* _PROVIDED ENTRIES_:
L-leucine biosynthesis in Paraburkholderia xenovorans (strain LB400)

Class: Amino-acid biosynthesis

Sub-pathway: L-leucine from 3-methyl-2-oxobutanoate
Step 1 of 4: 2-isopropylmalate synthase, gene leuA (Bxeno_A2981), UniProt Q13WM0, EC 2.3.3.13
  3-methyl-2-oxobutanoate + acetyl-CoA + H2O = (2S)-2-isopropylmalate + CoA + H(+) [RHEA:21524]
  Cofactors: Mg(2+)
  Location: Cytoplasm
  Function: Catalyzes the condensation of the acetyl group of acetyl-CoA with 3-methyl-2-oxobutanoate (2-ketoisovalerate) to form 3-carboxy-3-hydroxy-4-methylpentanoate (2-isopropylmalate).
  Evidence for the pathway: by sequence model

* _WHAT YOU WILL DO_: The required answer is the run of lines above, starting at the line with "Sub-pathway: L-leucine from" and ending at the line with "Location: Cytoplasm", reproduced exactly with both ends.

* _WRITTEN RESPONSE_:
Sub-pathway: L-leucine from 3-methyl-2-oxobutanoate
Step 1 of 4: 2-isopropylmalate synthase, gene leuA (Bxeno_A2981), UniProt Q13WM0, EC 2.3.3.13
  3-methyl-2-oxobutanoate + acetyl-CoA + H2O = (2S)-2-isopropylmalate + CoA + H(+) [RHEA:21524]
  Cofactors: Mg(2+)
  Location: Cytoplasm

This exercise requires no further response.